#2 Postcards from Quarantine: Fear is a Four Letter Word
During this extraordinary time while self-distancing and WFHing, we want to capture the voices around our community in a singular spot.
This quarantine experience has inspired my creative writing muscle, I am being motivated to share my thoughts and emotions to encapsulate this moment and offer encouragement for what’s next.
I will publish blogs as I am stirred to put thought on paper and invite you to read and share them. But it’s not just about me, our social media feeds are full of many voices being published but I can’t keep up.
We invite you to publish your voices here on BrightSpot as a repository of hope. We are looking for encouraging messages and stories to build us up as we seek to rise in these uncertain times.
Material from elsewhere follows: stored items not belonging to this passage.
# Pyruvate metabolism - Corynebacterium flavescens
KEGG pathway cfc00620
Organism: Corynebacterium flavescens (Prokaryotes > Bacteria > Actinomycetota > Corynebacterium)
Class: Metabolism > Carbohydrate metabolism

Pyruvate oxidation, pyruvate => acetyl-CoA (module M00307, complete in this genome):
(1) Pyruvate + Thiamin diphosphate => 2-(alpha-Hydroxyethyl)thiamine diphosphate. Pyruvate + Thiamin diphosphate <=> 2-(alpha-Hydroxyethyl)thiamine diphosphate + CO2 (R00014, EC 1.2.4.1). Catalysed by pyruvate dehydrogenase E1 component: CFLV_08765.
(2) 2-(alpha-Hydroxyethyl)thiamine diphosphate + Enzyme N6-(lipoyl)lysine <=> [Dihydrolipoyllysine-residue acetyltransferase] S-acetyldihydrolipoyllysine + Thiamin diphosphate (R03270, EC 1.2.4.1). Catalysed by pyruvate dehydrogenase E1 component: CFLV_08765.
(3) [Dihydrolipoyllysine-residue acetyltransferase] S-acetyldihydrolipoyllysine <=> Acetyl-CoA + Enzyme N6-(dihydrolipoyl)lysine. Acetyl-CoA + Enzyme N6-(dihydrolipoyl)lysine <=> CoA + [Dihydrolipoyllysine-residue acetyltransferase] S-acetyldihydrolipoyllysine (R02569, EC 2.3.1.12). Catalysed by pyruvate dehydrogenase E2 component (dihydrolipoyllysine-residue acetyltransferase): CFLV_10905, CFLV_08465.
* Alternative to steps 1-3: Pyruvate => Acetyl-CoA. Pyruvate + CoA + NAD+ <=> Acetyl-CoA + CO2 + NADH + H+ (R00209, EC 1.2.1.104). Catalysed by pyruvate dehydrogenase E1 component: CFLV_08765; dihydrolipoyl dehydrogenase: CFLV_10900, CFLV_01625; pyruvate dehydrogenase E2 component (dihydrolipoyllysine-residue acetyltransferase): CFLV_10905, CFLV_08465.
(4) Enzyme N6-(dihydrolipoyl)lysine <=> Enzyme N6-(lipoyl)lysine. Enzyme N6-(dihydrolipoyl)lysine + NAD+ <=> Enzyme N6-(lipoyl)lysine + NADH + H+ (R07618, EC 1.8.1.4). Catalysed by dihydrolipoyl dehydrogenase: CFLV_10900, CFLV_01625.

Phosphate acetyltransferase-acetate kinase pathway, acetyl-CoA => acetate (module M00579, complete in this genome):
(1) Acetyl-CoA <=> Acetyl phosphate. Acetyl-CoA + Orthophosphate <=> CoA + Acetyl phosphate (R00230, EC 2.3.1.8). Catalysed by phosphate acetyltransferase: CFLV_11360.
(2) Acetyl phosphate <=> Acetate. ATP + Acetate <=> ADP + Acetyl phosphate (R00315, EC 2.7.2.1). Catalysed by acetate kinase: CFLV_11355.

CAM (Crassulacean acid metabolism), dark (module M00168, complete in this genome):
(1) Phosphoenolpyruvate + CO2 => Oxaloacetate. Orthophosphate + Oxaloacetate <=> H2O + Phosphoenolpyruvate + CO2 (R00345, EC 4.1.1.31). Catalysed by phosphoenolpyruvate carboxylase: CFLV_02735.
(2) Oxaloacetate <=> (S)-Malate. (S)-Malate + NAD+ <=> Oxaloacetate + NADH + H+ (R00342, EC 1.1.1.37). Catalysed by malate dehydrogenase: CFLV_09305.

Further reactions:
* Phosphoenolpyruvate => Pyruvate. ATP + Pyruvate <=> ADP + Phosphoenolpyruvate (R00200, EC 2.7.1.40). Catalysed by pyruvate kinase: CFLV_02690, CFLV_07985.
* Acetyl phosphate => Acetate. Acetyl phosphate + H2O <=> Acetate + Orthophosphate (R00317, EC 3.6.1.7). Catalysed by acylphosphatase: CFLV_07900.
* Acetyl-CoA + Formate <=> Pyruvate. Acetyl-CoA + Formate <=> CoA + Pyruvate (R00212, EC 2.3.1.54). Catalysed by formate C-acetyltransferase: CFLV_10100.
* Acetyl-CoA => Acetoacetyl-CoA. 2 Acetyl-CoA <=> CoA + Acetoacetyl-CoA (R00238, EC 2.3.1.9). Catalysed by acetyl-CoA C-acetyltransferase: CFLV_10745, CFLV_03120.
* Pyruvate => Oxaloacetate. ATP + Pyruvate + HCO3- <=> ADP + Orthophosphate + Oxaloacetate (R00344, EC 6.4.1.1). Catalysed by pyruvate carboxylase: CFLV_02900.
* Pyruvate => Acetate. Pyruvate + Ubiquinone + H2O <=> Acetate + Ubiquinol + CO2 (R03145, EC 1.2.5.1). Catalysed by pyruvate dehydrogenase (quinone): CFLV_10840.
* Acetate <=> Acetyl-CoA. Succinyl-CoA + Acetate <=> Acetyl-CoA + Succinate (R10343, EC 2.8.3.18). Catalysed by succinyl-CoA:acetate CoA-transferase: CFLV_10630.
* Acetyl-CoA => Malonyl-CoA. ATP + Acetyl-CoA + HCO3- <=> ADP + Orthophosphate + Malonyl-CoA (R00742, EC 6.4.1.2). Catalysed by acetyl-CoA/propionyl-CoA/long-chain acyl-CoA carboxylase, biotin carboxylase, biotin carboxyl carrier protein: CFLV_02910, CFLV_03145.
* Acetyl-CoA => alpha-Isopropylmalate. alpha-Isopropylmalate + CoA <=> Acetyl-CoA + 3-Methyl-2-oxobutanoic acid + H2O (R01213, EC 2.3.3.13). Catalysed by 2-isopropylmalate synthase: CFLV_01280.
* (R)-Lactate => Pyruvate. (R)-Lactate + Acceptor <=> Pyruvate + Reduced acceptor (R00297, EC 1.1.99.6). Catalysed by D-lactate dehydrogenase: CFLV_00640, CFLV_06245.
* Phosphoenolpyruvate => Pyruvate. Nucleoside triphosphate + Pyruvate <=> NDP + Phosphoenolpyruvate (R02320, EC 2.7.1.40). Catalysed by pyruvate kinase: CFLV_02690, CFLV_07985.
* Oxaloacetate <=> Phosphoenolpyruvate. GTP + Oxaloacetate <=> GDP + Phosphoenolpyruvate + CO2 (R00431, EC 4.1.1.32). Catalysed by phosphoenolpyruvate carboxykinase (GTP): CFLV_11705, CFLV_12485.
* Oxaloacetate <=> Phosphoenolpyruvate. ITP + Oxaloacetate <=> IDP + Phosphoenolpyruvate + CO2 (R00726, EC 4.1.1.32). Catalysed by phosphoenolpyruvate carboxykinase (GTP): CFLV_11705, CFLV_12485.
* (S)-Malate <=> Fumarate. (S)-Malate <=> Fumarate + H2O (R01082, EC 4.2.1.2). Catalysed by fumarate hydratase, class II: aspA (CFLV_04645).
* (S)-Malate <=> Oxaloacetate. (S)-Malate + FAD <=> Oxaloacetate + FADH2 (R01257, EC 1.1.5.4). Catalysed by malate dehydrogenase (quinone): CFLV_07665.
* (S)-Lactate => Pyruvate. (S)-Lactate + 2 Ferricytochrome c <=> Pyruvate + 2 Ferrocytochrome c + 2 H+ (R00196, EC 1.1.2.3). Catalysed by L-lactate dehydrogenase (cytochrome): CFLV_04025.
* (S)-Lactate <=> Pyruvate. (S)-Lactate + NAD+ <=> Pyruvate + NADH + H+ (R00703, EC 1.1.1.27). Catalysed by L-lactate dehydrogenase: ldh (CFLV_12015).
* Ethanol <=> Acetaldehyde. Ethanol + NADP+ <=> Acetaldehyde + NADPH + H+ (R00746, EC 1.1.1.2). Catalysed by alcohol dehydrogenase (NADP+): CFLV_05335.
* Acetaldehyde <=> Acetate. Acetaldehyde + NADP+ + H2O <=> Acetate + NADPH + H+ (R00711, EC 1.2.1.-). Catalysed by aldehyde dehydrogenase: CFLV_11510.
* (R)-S-Lactoylglutathione => (R)-Lactate. (R)-S-Lactoylglutathione + H2O <=> Glutathione + (R)-Lactate (R01736, EC 3.1.2.6). Catalysed by hydroxyacylglutathione hydrolase: CFLV_06905.

Compounds on the map:
Pyruvate; Acetyl-CoA; Acetate; Oxaloacetate; Succinate; Formate; Thiamin diphosphate; Phosphoenolpyruvate; Malonyl-CoA; Acetaldehyde; Fumarate; (S)-Malate; (S)-Lactate; Acetyl phosphate; (R)-Lactate; Acetoacetyl-CoA; (S)-Lactaldehyde; Ethanol; Methylglyoxal; (R)-Lactaldehyde; (R)-2-Hydroxybutane-1,2,4-tricarboxylate; (R)-2-Ethylmalate; alpha-Isopropylmalate; Acetylenedicarboxylate; (R)-S-Lactoylglutathione; 2-Hydroxyethylenedicarboxylate; 2-(alpha-Hydroxyethyl)thiamine diphosphate; Acetyl adenylate; 2-Propylmalate; Enzyme N6-(lipoyl)lysine; Enzyme N6-(dihydrolipoyl)lysine; [Dihydrolipoyllysine-residue acetyltransferase] S-acetyldihydrolipoyllysine

Modules complete in this genome:
* Phosphate acetyltransferase-acetate kinase pathway, acetyl-CoA => acetate (M00579)
* CAM (Crassulacean acid metabolism), dark (M00168)
* Pyruvate oxidation, pyruvate => acetyl-CoA (M00307)

Related pathways:
* Glycolysis / Gluconeogenesis; Citrate cycle (TCA cycle); Fatty acid biosynthesis; Alanine, aspartate and glutamate metabolism; Glycine, serine and threonine metabolism; Valine, leucine and isoleucine biosynthesis; Lysine biosynthesis; Glyoxylate and dicarboxylate metabolism; Propanoate metabolism; Butanoate metabolism; Nicotinate and nicotinamide metabolism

Simply contact us through our “Contact Form” and let us know you’re interested and we will communicate with you directly. We look forward to hearing from you.
April 2, 2020
Fear is a Four Letter Word
Fear is a four letter word, an acronym for “False Evidence Appearing Real”. My executive coach shared this acronym with me several years ago when I was fearful of low revenue, low cash flow, and increased costs. The acronym brought some relief in realizing that my fear was in my head. It seems almost trivial now in the wake of the COVID-19 Pandemic.
I admit I have a fear of the dark, sometimes worse than others and I can’t explain why or how I developed this fear. When I go to bed at night, I often walk out front of my house and study the night and the change to our neighborhood. The shrubs turn to shadows, corners are darkened, sounds are crisper, and my senses go into overdrive. I challenge myself to be still and learn from the dark, that all is well at night as in the day.
Light is a comfort for me, I can see my surroundings, I hear familiar sounds, shadows evaporate, and colors enlighten my view. What I have learned is that this comfort is as false as fear if I am not present and balanced with what is in front of me. There is a natural balance in life of light and dark, between self-serving and selfless, prudent versus over-prepared. I am at my best when I am able to be healthy and serve others. If it tilts either direction, it creates fear or denial.
Make no mistake, perception is our reality and our realities have rapidly changed without notice. I joked with my colleagues the other day that this is the largest change management experiment of modern times. Like any new program we implement into business operations, change is never easy or smooth. It is a series of plans communicated to a group of people of how to behave differently. Operations evolve through a bell curve of early adopters to laggards as the group of people learn these new behaviors. It takes frequent communication and reinforcement before we see prolonged true change. This is synonymous with our lives at the moment in quarantine.
Change creates an emotional response because it is unfamiliar, similar to how dark changes our environment at night. While I have a fear of the dark, others love the night and come alive in its mystery. This explains the myriad of reactions to the COVID-19 Pandemic as it has evolved over the past few weeks. Some have been gripped with fear while others reacted in denial as we all lost equilibrium with the abrupt change.
The spirit of humans breathes life into our world. Life is a four letter word too. An acronym I learned for life is to “Live In Freedom Everyday”. When balanced we are free from the clutches of our mind and can live from the goodness of our hearts. This change has created a new reality for all, a quiet moment to stare into the darkness of uncertainty to find ourselves. That is a gift from this change.